Start of Extracted material

TRAF7
Homo sapiens, CM4AI KOLF21J CRISPRi Gene Perturbation Atlas, Harmonizome

Up-regulated genes (278):
ABCA4, ACOT2, ACTL10, ADAM21, AFG2A, AIPL1, ANO9, APOH, ARFRP1, ARL5A, ARR3, ARRDC3, ASAH2, ASIC4, AWAT1, B4GALNT1, BAHD1, BMPR1A, BPIFB1, BRINP3, BTBD7, C16orf90, C1QL3, C2CD4D, C4orf54,
C8orf74, C9orf78, CABCOCO1, CALR3, CAPRIN1, CARD14, CARD6, CATSPERQ, CBLN1, CCDC78, CCL25, CD28, CD4, CD86, CEP20, CHEK1, CITED1, CKM, CLCF1, CLIP4, CLSTN2, COMMD6, COX6A2, CRYBA1, CSAG3,
CSE1L, CTDSPL2, CTNND2, CXCR5, CYP26A1, CYP2W1, CYP3A43, DAND5, DGAT1, DLK2, DNAH8, DNAJC28, DRD2, EBF4, ECM2, EFCAB9, EMP1, ENO1, ENTPD2, ERMN, FAF2, FBXO31, FDXACB1, FOXD4L5, FOXN4,
FXYD3, GALNT9, GARIN1A, GCNT3, GCSAML, GJD2, GLS2, GOLGA6L4, GOLGA8N, GPR22, GPRC5A, GSTM2, GUCD1, GUCY2D, H3-5, H3-7, H4C12, HLA-DMB, HLA-DQB1, HMGB1, HPR, HRG, HSP90AA1, HSPB9, IGFL3,
IMPG1, INSYN2B, IQSEC3, ITGB7, JCHAIN, JPT2, KANSL1, KCNJ2, KCNK16, KIAA1210, KLHL41, KRT17, LEP, LHX9, LINC02798, LNPK, LOC107986837, LOC124902436, LRRC63, LRRC71, LST1, LTBP2, LY6G6C, MAGEA11, MCM4,
MEGF9, MEIOSIN, MICAL3, MIP, MLF2, MRM2, MT2A, MYADML2, MYL11, NCAM2, NDRG1, NFE2, NFIX, NIM1K, NMNAT3, NOD2, NPIPA6, NPM1, NPNT, NUTM2D, NXPE2, OR1C1, OR52H1, OR5V1, ORM2,
OSTF1, OTOP2, P2RY13, PADI6, PALMD, PCDHGA12, PCDHGB1, PCP4L1, PDCD6, PENK, PGAM4, PGBDF, PGLYRP2, PGPEP1, PHF3, PHYHIPL, PLA2G4B, PLA2G4E, PLAC1, POGLUT1, POLR3K, POU3F3, POU4F1, POU4F2, PPP1R27,
PPP2R5D, PRAM1, PRG2, PRKCE, PRLH, PRLR, PROB1, PROSER2, PRR22, PRRT1B, PRRT4, PTP4A1, RAD51B, RAET1E, RBBP8NL, RBL1, RGS17, RHOT1, RUMY3, SCARB1, SCGB3A1, SCN2B, SCRN3, SCRT2, SCT,
SDR9C7, SELPLG, SERAC1, SERF1A, SERF1B, SERPINA10, SERPINB2, SHISA3, SHISA4, SIGLEC9, SLC13A5, SLC15A5, SLC25A36, SLC25A41, SLC25A45, SLC27A3, SLC2A5, SLC2A9, SLC38A3, SLC38A8, SLC46A2, SLC51B, SLC5A1, SLC6A12, SLC7A9,
SLN, SMCHD1, SMUG1, SMYD1, SNRNP40, SPAG6, SPINDOC, SPMIP1, SPX, SRM, STING1, TAF7L, TAF9B, TASOR, TCP11, TDRD9, TEX54, TEX9, TFEB, THPO, THYN1, TLDC2, TLR8, TMEM121, TMEM191B,
TMEM52, TMEM63A, TMEM82, TMIGD3, TMPRSS12, TPBGL, TPD52, TPM4, TRAPPC3L, TRIM36, TSKS, TSPAN1, TSPAN8, TTC36, TUBB8, UCP1, UGT3A1, UQCC1, VPS4A, WDR87, XKRX, ZC3H12C, ZDHHC9, ZIC4, ZNF436,
ZNF682, ZNF90, ZPBP
Organism: Homo sapiens
Source: Enrichr library LINCS L1000 Chem Pert
Set type: genes differentially expressed after treatment with a drug or compound
Resource: https://clue.io/

Up-regulated or higher (97):
OGFRL1, PLS3, PLXDC1, NPR2, DEPTOR, SSTR3, TCP10L3, RFPL2, RPL18, BMP7, PPFIBP2, NABP1, ARSD, SLC3A2, SPINK2, PLOD2, SLC17A2, PPP2R5B, EDA2R, PLSCR2, SLC30A10, MEAK7, TRPM3, ABCA5, PRX,
GNL3L, NENF, ITGB5, ZKSCAN5, NPAS2, PLP1, LDLR, NEU2, RIMS2, SQLE, KARS1, INHBE, MOG, MSX1, ZNF83, RNASEH2A, ERG28, RAD50, PLVAP, ZNF821, CDC16, PPIA, BRD3OS, SRPK3, POP5,
MTMR1, FAM149B1, SIKE1, PON1, RHOV, SFI1, PLXNA1, PRDM2, SRC, BCKDHB, SERPINB3, PEA15, SYTL2, SNAPC3, ERC2, SOS2, LMX1B, FERMT2, PODNL1, PLSCR4, NPRL3, IKZF1, ZNF365, PLXNB2, ARHGAP28,
CA14, MPP3, ABCA6, SLC22A1, PODXL, POLR3F, SOD2, SPPL2B, LAX1, SLC38A6, P2RY13, RFX1, POLR1C, ATP2A3, FOXO3, SLC38A7, NQO2, PLXNB1, CLN8, ANAPC5, NALF1, SLC29A1

Down-regulated or lower (89):
ABCF3, ACAN, ACAP1, ADCY2, ADGRE5, ADSS2, AOX1, AP3D1, APBB2, APOC2, ATF4, ATG9A, ATXN7L1, BIRC2, BLVRA, BRD4, CACNB1, CCDC106, CCL5, CCR1, CD55, CDHR1, CDK2, CHD7, CHMP3,
CHRNG, CNOT6, COX5A, CPS1, CPS1-IT1, CREB3L1, CRIPT, CSGALNACT2, CYB561D2, CYP1A1, CYP4F11, DBP, DEPDC5, DHRS2, EAF2, EHMT1, EMC8, EPB41L2, EPS8, ERLIN1, EXTL1, FMO2, FOXG1, GMNN, GRN,
HCG4, HNRNPH2, ICA1, IKBKE, ITGB3, LAMA3, LINC00115, MAPKBP1, MICALL1, NALF2, NAXD, NKAPD1, NPBWR2, NR2F6, NUP133, PCLAF, PLEKHJ1, PLK1, PMP22, PMPCA, PNLIPRP2, PTK2B, QTGAL, RAB5A, RAP1GAP,
RAP2A, RARB, RBM15B, RBM6, RETREG2, SGCB, SGF29, ST3GAL6, TESK1, TMEM258, ZNF783, ZNF79, ZNHIT2, ZNHIT6

Gene list: CPC017 SKB 24H-leflunomide-10.0
Organism: Homo sapiens
Source: Enrichr library RummaGEO DrugPerturbations 2025
Set type: genes differentially expressed after treatment with a drug or compound
Resource: https://rummageo.com/

Up-regulated or higher (1279):
MAD1L1, SUSD4, ZFY, OAT, ADGRD1, NIPSNAP2, PHLDA3, RASL10B, MAB21L4, MKRN1, VGLL1, HPN, RPS6KA6, LGI2, SPPL3, TEX9, FBXL18, COL28A1, GPR161, ABR, SCARB2, ALCAM, CASTOR2, SERINC5, ZNRF1,
ARHGEF40, ARFGEF1, USP22, ALDH2, CCDC74A, TMEM106C, ERP29, HIP1, LTK, GHITM, METAP1, DHX40, MFHAS1, NR2E1, OSBPL5, CYP7B1, ADCY1, TBC1D9, WFS1, ZGLP1, DSPP, MLPH, ICAM4, TCEA3, ICE1,
ST6GALNAC2, ARMH4, TRIM35, RAB27B, SFRP4, SYNPO, APOBEC3H, SRMS, ARMC9, VWA7, TMEM253, PNMA8A, YBX2, VPS37A, ABTB1, STRADB, NNT, DPP4, RAPGEFL1, ADGRA2, KCNK17, LMTK2, FOXQ1, CEACAM4, MGST1,
AMT, BCAM, CCNJL, NDST1, RAI14, SARM1, AGA, HVCN1, PARM1, NDRG2, WDR17, CDS2, ZNF462, PDE7A, PGR, CTSD, PCM1, PHYH, ILDR1, TNS1, EIF4E1B, FAM149A, EXOC3, MYLK, LIPH,
HACD4, OLIG1, KIF13A, TPPP, PLAAT1, RAB7B, TAX1BP3, AMIGO2, TMEM150A, ERLEC1, TMEM121B, POU6F1, ARMC7, IVL, LTC4S, EPDR1, PLEKHA7, USP30, ADAP1, DDB2, ENPP3, METTL27, SLC2A10, FREM2, STN1,
DPYSL2, TSPAN13, METAP2, C1R, MAP6, CEACAM6, IMPA1, WDR11, NOMO3, CD200, SALL2, ARL9, SPDEF, ZDHHC21, WDR91, CTSH, PNMA3, CPLANE1, FBLN7, ZNF219, RETREG3, BTG2, ERBB2, ITGA7, ERN2,
DOCK3, CDC50B, CD82, MPP7, HIF1AN, RAB9B, KBTBD11, LMNTD2, AP5Z1, AHCYL2, ITM2C, VDR, FAR2, TMEM80, PTPRD, ZMAT3, ACSL5, NEIL2, OGFOD3, EBF4, EDA2R, EVPL, VEGFC, PRR36, ZNF711,
ITGAL, KLF12, DPP10, SIPA1L3, PODN, MAGI3, NEDD4L, RGL3, SCIMP, WBP1L, DTX3, FNIP2, WDTC1, DECR1, SMIM19, FBXO17, ATF7IP, AKT3, TRIM5, MAT1A, MGAT4B, CPA6, CPEB1, ACBD7, SERTAD4,
SEMA5A, FXYD3, KIAA0319L, MTCL3, AARD, DHDDS, GALM, PIP4K2C, CLSTN3, RARRES2, EML1, HS1BP3, ZNF717, DCTN6, HOXD1, SCGB3A2, IRF5, CHDH, C1orf116, TAPBPL, PCYT2, SFTPC, MEGF9, THSD7B, BMP4,
FBXW4, SORCS2, SLFN13, TWF1, RBPMS, ADAM28, ERGIC1, VPS41, KLHL13, TNIK, B3GNT8, ZSCAN5B, MSI2, PRKD3, CPT1A, TMEM184A, SGPP1, ELOVL7, GNAL, SUOX, BNIPL, ACADVL, CD24, NDRG4, ANO5,
NXN, LRCH4, GAL3ST4, RNF128, PAIP1, F13A1, MINDY4, MPPE1, CCDC102A, PPP3CA, VWA2, STOX2, MICU3, CEACAM1, LRRK2, CNNM4, CARD11, CPNE2, TRIM6-TRIM34, SLC52A1, HSPB1, TAF7, AMHR2, CHIA, CA13,
ATP6V1C1, SLC48A1, ZC3H6, ANKRD33B, MARCHF2, MUC21, PPFIBP2, FRMD6, NCALD, GJB1, PABPC4L, ONECUT2, CCDC121, PHC1, GLCCI1, GPD1L, MVB12B, CCDC25, ACADSB, ADGRF5, DAAM2, NAGK, IL37, CEBPA, PON2,
FAM184A, GTF2I, WDR70, MTUS1, SHF, TDRD10, NELL2, PTK7, SLC25A43, MAPK9, RTKN, SEMA4G, PCOLCE, CELSR1, GDF7, SPATA18, SLC35F5, SPTB, RBMS2, TM7SF3, ST3GAL5, HLA-B, GSTT2, GSPT2, STAC,
SORL1, ARHGDIB, TNNI3, ARHGAP42, ESAM, STK33, DUOXA2, GPR137C, COL8A1, NEBL, DNAJC22, ARF3, SMIM5, RAB3D, SYT17, HAAO, KPNA7, HNRNPC, SPATS2, ACOXL, UTRN, SLC16A5, MUC15, C2orf72, NECAP1,
CLN8, SLFNL1, ITGA9, TMEM263, ABLIM1, KHDRBS3, ABHD11, FGF9, MANSC1, PDLIM2, LDHB, CPQ, KIAA1217, TCF7L1, GALNT10, CERS4, CHRDL1, ICAM1, PLEKHB1, TTYH3, CH25H, DDX3Y, TMBIM6, SC5D, ARHGEF7,
COL1A1, GSDME, CELF2, PDE9A, CLDN23, IRF2BP2, MCOLN2, LGALSL, CYP2B6, FMOD, DENND2C, SELL, B3GNT7, ZSWIM5, TFCP2L1, SLC9A3, GOLGA7, NALF1, TRIM29, UBL3, SDC2, ARHGAP9, KLHL5, SETBP1, MLF2,
PDZD2, DUOX2, EPOR, ACVR1B, WASHC2A, HPSE, SPNS2, YIPF3, NCOR2, SVIL, GDE1, PLS3, CXCL16, PLEKHA5, DLL4, TMEM120A, SURF1, ANKRD65, TMPRSS2, RNF181, CCDC6, ASH2L, SOX6, IKBKB, UGT8,
PLD5, TLE2, KAT6B, CHGB, EMP2, FYN, CYP27A1, C9orf152, DSEL, SPMAP2, CHADL, PLCB4, BANK1, HSD17B6, FZD6, LMBR1L, DENND10, STARD10, MTMR9, MCF2L, FOXJ1, KCTD7, IMPA2, CLPTM1L, GRIN3B,
SCNN1G, EVC2, PFKM, KIAA0319, EPHA10, DNAJC12, KLHDC7A, NIPAL4, ATP6V1B2, PITPNM2, TMEM200B, BIN3, SYT16, HERC6, SYK, TRAK2, CACNB1, TSPAN12, TP53I3, DOK7, ZSWIM8, ABAT, ETV1, TUSC3, EXOC7,
NINJ1, DDAH1, ACE, SYT9, COPZ2, RICTOR, ZNF541, LZTS3, ATG14, QSOX1, SLC38A3, DOCK8, RHOU, ANKRD44, SPAG1, UNK, CA8, INPP4A, PODXL2, CELSR2, NAIP, KIFC3, SLC9D1, GPR160, RGCC,
ZDHHC16, MECOM, CHST6, PARD3B, SDHA, PPP1R14C, SLC38A10, CCDC149, RAB15, ADI1, SPEF2, WIPI2, OTULINL, ZFP57, IFT57, SLC6A3, SHANK2, PLLP, FASTK, SIM2, HYCC1, KIF21A, SLC25A23, SLCO4C1, IGFBPL1,
ARHGEF10L, CADPS2, AKAP12, GNA14, GALNT15, SFTPB, CAMK1D, CIART, NPRL3, MTMR4, ENC1, EFS, EVPLL, ABCC3, MACROH2A2, ERAP2, DOK4, SH3BGRL, ATP13A4, FAM246C, FOXK1, FAM3B, DUSP7, SEMA4A, AQP3,
PAH, LMBRD2, PCP4L1, PRKCQ, MMP14, PCDHB3, LGALS3, MYO10, ARRB1, DCDC2, MICAL2, TBKBP1, TNFRSF14, STAU2, HSPA4L, MFSD6, TOM1L1, SNX25, TDRP, ST6GAL1, FAXDC2, CD302, ANKH, PGAP4, TRIM22,
TNFSF15, AP2A2, SHE, ZNF493, SLC34A2, TPCN1, PMEPA1, RSPO3, IGSF3, FNDC4, DTNA, AKR1B10, PTPRN2, EIF2AK1, PPP2CB, CD63, MCCC1, EVC, ENTPD4, MAMLD1, ERV3-1, RIMKLB, GLS2, TP53I11, FAM174B,
DAZAP2, IDS, MTMR12, PALM3, ST8SIA4, OXCT1, COL17A1, CRYM, SERPINF2, SSPN, LDOC1, CREB3L2, BRF2, PCSK1N, FMNL3, CD70, APOBEC3F, ZBTB4, CCDC127, LIMA1, ACSS3, CPEB4, FBP1, ALPK3, ARNT2,
TTC6, MAGED4, GPX7, LARGE2, SMARCA1, SMAGP, REEP5, CADM4, CFLAR, ZNF727, FAM171B, RPS6KA2, DNAJC21, LPIN2, QPRT, EPHA4, MPC1, CSRP2, GGT6, F8, CNOT7, SEC14L6, ESYT3, INKA2, PGGHG,
DUOX1, ZNF384, ABCC6, PLXNB3, WBP1, GSR, KCNJ8, PCDHGB5, CAMK2D, CNN3, OSBPL10, POU2AF3, SLCO1B3, SNX30, CREBL2, PNMA2, CASD1, PCDHAC1, EFCC1, SNX13, FGF14, CC2D2A, GCG, DMTN, PTPRE,
PRKCZ, EDNRA, HELT, PM20D1, FAXC, PCDH20, MATN2, PRDM11, MYO1E, EPB41L3, GPR153, EPHA6, TP53, NEDD9, FBXL20, CDC42EP3, SLC4A3, MXRA8, MELTF, MOCS1, PLEKHG4B, LRATD1, CYBRD1, NAP1L2, THSD7A,
CAMK2G, TSPAN10, PCDHB11, COBL, WNK1, LAPTM4B, UBFD1, KIAA1549, RASGRP3, L3MBTL4, POF1B, LDAF1, MICALL2, TRIM24, PBX1, ACTA2, TMEM170B, UBE2D4, WRN, SARAF, PTPN14, CLIP2, ATG5, PDGFA, CEACAM7,
CFAP410, MFSD11, TNFRSF10C, CBX2, TMEM63B, ICA1, SORT1, CDIP1, RPS4Y1, LRRN4, ING4, GPX3, GALNT5, RORB, HMGN5, ZBTB42, SLC39A8, FCGRT, ALDH3B1, ANOS1, CROT, DENND11, PIP5KL1, LHX9, COL4A4,
NCKAP5L, SLC5A7, YKT6, GPR156, PBXIP1, GGTLC1, TANC1, SCNN1A, NATD1, DLX4, ISCU, PLK2, SFTPA2, TPM1, FSTL4, KLHDC2, MRPS30, XK, CSTA, NTF4, TMEM150C, SDC1, FGF13, NBPF10, ARHGEF17,
FBXO25, GPR12, TNKS, SLC16A4, PPM1M, C16orf89, PRR15L, SLC15A2, ZNF883, FBXL7, MARCHF6, NKX2-1, PON3, TMSB4Y, COL14A1, EFEMP1, FOXN3, PRRX2, CKMT1A, STAT2, EPB41L4B, CYP11A1, ARSL, TMEM64, RRAD,
SPTBN4, MAPK13, GABARAPL1, ADAMTS12, CLIC6, DNAJC5G, RHOB, ALAS1, NINJ2, ORMDL3, TRO, MTERF4, SLAIN1, NUAK2, IL6R, PTMS, ZNF429, SPRING1, RALGPS1, UCHL1, ARHGAP44, TPRG1L, LRRC20, RNLS, COL4A3,
PLPP5, LRCH2, UNC13B, FILIP1, BHLHE41, PPP2R5A, TACSTD2, FOXF2, PRSS8, COL4A5, PLXND1, PTPRM, NOTCH3, MYO6, KIAA0513, TOM1L2, ATRNL1, CHD3, CCND2, TIMP2, DDR2, SULT1A2, SEPTIN3, TMEM54, SUB1,
TBC1D3K, PTPN13, LTBR, TNFSF9, SMARCD3, SPMIP4, GAS6, IFNLR1, WNT3, TLCD1, FAHD2B, STXBP1, PPP2R5C, KDM5A, FAM169A, GRAMD2A, UTY, RHBDD2, CTDSPL, PODXL, KAT2B, PDLIM3, KCTD8, MATN3, ATP11A,
PEG10, STEAP4, PDXK, ATOH8, ZDHHC11, RAB11FIP1, CCDC24, OXR1, FAM133A, VPS37D, MSRA, POU2F3, DYRK1B, DRAM1, ANKRD29, IL36RN, AMACR, DSCAML1, DKK3, IGFL1, LONRF1, GPAT4, LRP12, FBN1, HOPX,
APBB1, GLRB, REEP2, CAMK2N2, MEGF6, ACSL1, SFTA2, IQSEC2, SLC12A3, ADRA2A, CDKN1C, ARSD, TNS3, AP2B1, CACNB3, SLC38A12, SMPD1, MARCHF9, PFN2, CMBL, TP63, FUT8, PPM1H, SGCE, PRTG,
KSR2, PCDHB16, RRM2B, TESK2, SIRPB2, ICAM5, CYTH3, ANKRD34B, USP40, GGCX, IL31RA, HDX, HENMT1, ASB8, PTCHD4, MDK, TBL1Y, FNDC5, CLTRN, SESN3, LFNG, ZMAT1, EGF, NTN1, ATP8B2,
LMO7, IRX2, JPH1, CLDN4, PRTN3, SYNGR2, EPHX3, ARAP3, SESN1, NHERF2, KLHDC8B, SLC35D2, DCTN1, DNPEP, AIFM2, NCOA1, PCDHB2, LYST, UBE3B, TMSB15B, SPATA20, ACAD8, ZSCAN23, ZNF704, NMU,
CEACAM5, SFTPA1, KCNC3, CAPN6, ZDHHC2, CDK19, ADCY6, BORCS5, CYP4F3, BCO1, ZNF853, DDAH2, LYRM9, PLXNA2, DTX4, NEURL1B, C8orf48, NFE2L3, LRIG1, DNAJB2, TMEM237, SLC25A29, CUEDC1, PSG6, ASAH1,
RND2, MXD4, KALRN, MYO3B, FERMT2, PTK2B, DAAM1, VAT1, KIF13B, FHIP2B, TMEM125, WIPI1, TMEM139, H3C7, ALDH1L2, PXDC1, LGMN, SEMA3D, CYP1B1, NES, OLFM2, AVPR1B, HOXC9, UNC13D, EPS8,
RTN4RL2, ERBB3, PBX3, ZNF385B, CCM2L, TMPRSS11E, PLPBP, CR2, RAB42, CYP4X1, PRSS16, NRG1, NSUN7, MCTP1, PRUNE2, MMP16, GPRC5A, KCNIP3, FAM120AOS, RBM11, HHIPL2, LMBR1, SCARF1, LLGL2, TMEM25,
ZNF385A, HLF, EGFR, SORBS3, EGFL7, CYFIP2, HECW2, PANX2, RASGEF1A, TENT5C, GPC4, HGSNAT, OSBPL7, RHNO1, MMP12, PDGFRL, MYOM2, SP5, STOX1, SIGLEC15, ZP3, DGLUCY, SCD5, WNT9A, DYNLL2,
SLC44A4, YPEL3, PHLDB1, FN3K, SAP30L, XKRX, EIF4G2, CD47, PTCH1, ACACB, ANKIB1, APCDD1, SASH1, PRR29, CLDN3, ABHD4, C1GALT1, ERFL, LIN7A, NPLOC4, ICAM2, DOCK5, ECHDC3, PGBD5, PFDN1,
LAMA4, FBXO27, AGPAT3, ATP6V0E2, MAGEC1, DIPK1B, CYB5A, TOX, SFTPD, ULK2, NPY1R, LMO3, PSG8, SH2D4A, SLC12A7, AGER, COL21A1, VAMP8, EVX1, PPP1R9A, AKAP5, KLHDC1, STYX, SCNN1B, RNF144A,
GOLGA7B, CRISP2, SCAMP2, LSM1, ZNF311, PSG11, USP9Y, PYCARD, GAS2L2, CCDC92, CLCN4, CDR2L, AFAP1, C3orf18, SHROOM2, WTIP, CAPN8, RHOBTB2, GNS, LRP6, SLC60A1, ARMCX2, TMEM255A, GPX4, PNKD,
MMP28, EPB41L5, ABCA4, EPB41L4A, TACC1, CYP4V2, TRIM3, ANKRD6, MDM2, FAM177A1, AQP2, RNF170, PDK2, LGR4, HHAT, LPCAT1, PPP1R13B, PALM, LCN10, RAI2, CDKL2, PHYHD1, OBSCN, SYNGR3, ALDH3A2,
SLC12A4, SOD3, VKORC1L1, AMOT, BTBD9, SLC6A11, RAB5B, PDCD6, DOC2A, PLPPR1, PLEKHG6, S1PR3, SMURF2, PGBD1, RCSD1, RETREG2, ARPC1B, ZNF622, ZC4H2, NCOA2, CYB561, ERO1B, FASN, CALD1, KCTD2,
CLIC2, CAPN9, AMOTL2, MALRD1, PRPF38B, CPLX1, EMB, HDAC7, DOCK9, CCAR2, LNX1, PER3, APLP1, BCL11B, ZBTB18, KCNN2, EPHX1, SYNM, LGR6, UBTD1, WBP2, ANKRD13A, NFATC1, TOLLIP, ABCA3,
CHMP7, CLEC20A, FN1, AGR3, LDB2, PRKAA1, PRLR, ZDHHC4, FAM117A, KRABD2, YPEL5, CTSO, HUNK, PI4K2A, CASP1, CD7, SDCBP2, CYP2S1, TP53INP1, PLEKHO1, VSTM2L, IKZF3, CD9, USP44, MGLL,
ATP9A, NAV2, STAT6, MUC3B, HID1, RERG, B3GNT6, CKB, ARHGAP20, TRIM51, MICU1, TM7SF2, EFR3B, DLG5, RAB11FIP4, RETREG1, SHH, LEPROTL1, LRRCC1, TUB, KDM5D, SYNE1, TM2D2, ZNF268, SEL1L3,
NRP2, OGFRL1, C5, DLC1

End of Extracted material

### Task details
Each line of the data above that contains the string "Resource" should be counted; give only the total.

### Completed task
2